Note how the distance calculation takes into account the periodic boundaries of the system. Note also that you can mix representation based views (e.g. surface="molidx 0") with search based views (e.g. rest="line").

Choosing colors and opacities#

You can set the color and opacity used for a particular representation by passing these as additional terms to the representation or search term, separated by colons. For example, to set the color of a representation to blue we could pass this as an addition :blue to the representation or search term argument.

>>> mol = mols[0]
>>> mol.view(all="licorice:blue")
Blue licorice view of aladip

Here all of the atoms are rendered in blue licorice. Or…

>>> mol.view(all="licorice:blue", ball_and_stick="element C:red")
Blue licorice inside red ball and stick

all of the atoms are rendered in blue licorice, but the carbon atoms are represented as red balls and sticks.
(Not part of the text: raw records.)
Paper: PMC12646269
Source: Rummagene, which extracts columns of genes from supplementary tables. Genes are given as human symbols even where the study used another organism, and not in the table's order.

Column: pnas.2513468122.sapp.pdf-0-Gene_symbol
Genes (16): AR, ASCL1, CHGA, DLL3, FOXA2, GAPDH, KRT14, KRT8, NEUROD1, ONECUT2, PEG10, RUNX1, SOX2, SOX9, SYP, TBX2

Column: pnas.2513468122.sapp.pdf-1-Antibody
Genes (16): ASCL1, CHGA, ENO2, FOXA1, FOXA2, GAPDH, MYCN, NCAM1, NEUROD1, NEUROG1, ONECUT1, ONECUT2, PAX6, SOX2, SYP, TBX2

You can use any color name supported by NGLView. These include named colors (e.g. red, green, blue, yellow, including any CSS named color supported by your browser, e.g. orchid, sienna, wheat etc.), colors specified as a red-green-blue hex values (e.g. #FF0000, #00FF00, #0000FF etc.), colors specified as red-green-blue triples (e.g. rgb(255,0,0), rgb(0,255,0), rgb(0,0,255) etc.) or any of the coloring schemes supported by NGLView (e.g. atomindex, bfactor, electrostatic, element, hydrophobicity, random or sstruc).

You also specify the opacity (transparency) of the representation by adding a number between 0 (fully transparent) and 1 (fully opaque). You can use any order of color and opacity, e.g.
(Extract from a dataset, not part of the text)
Paper: PMC11217446 (part 4 of 6)
Gene lists read by software from the paper's tables and supplementary files (Rummagene). Names were converted to human gene symbols, whatever the organism studied; row order is not kept.

Column: 41467_2024_49673_MOESM4_ESM.xlsx-Druggable_gene_library_info-gene_symbol; 41467_2024_49673_MOESM5_ESM.xlsx-Druggable_Screen_OXA_RRA_Score-gene; 41467_2024_49673_MOESM5_ESM.xlsx-Druggable_Screen_IRI_RRA_Score-gene; 41467_2024_49673_MOESM11_ESM.xlsx-Supplementary_Fig_11-Supplementary_Fig_11a-j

>>> mol.view(all=["licorice", "spacefill:0.8", "surface:red:0.2"])
licorice in transparent spacefill in transparent red surface

has rendered the molecule using three representations; a licorice in default colors (colored by element), spacefill in default colors, but with opacity 0.8, and a red-colored surface with opacity 0.2.


>>> mol.view(all=["ball_and_stick", "surface:0.9:electrostatic"])
Ball and stick inside transparent electrostatic surface

has rendered the molecule with two representations; a ball and stick with default colors and a surface colored using electrostatic potential, with opacity 0.9.

Centering the view#

You can center the view on any selection using the center option, e.g.

>>> mols.view(center="molidx 0")

would center the view on the first molecule, or,

>>> mols.view(center="not (water or protein")

would center the view on all none (water, protein) molecules, i.e. likely any ligands or ions. Remember that you can create your own custom selections to set search terms that refer to ligands or ions more specifically.

Viewing trajectories#

If the molecules being viewed have a trajectory, then you will also see play controls in the bottom left. These will let you play, pause and scroll through the trajectory. Click the play button multiple times to speed up playback.

You can choose a subset of frames to play, e.g. here we will play a movie of the first 10 frames of the trajectory.

>>> mols = sr.load(sr.expand(sr.tutorial_url, "", "ala.traj"))
>>> mols.trajectory()[0:10].view()

Or here we can view every 25 frames of the trajectory.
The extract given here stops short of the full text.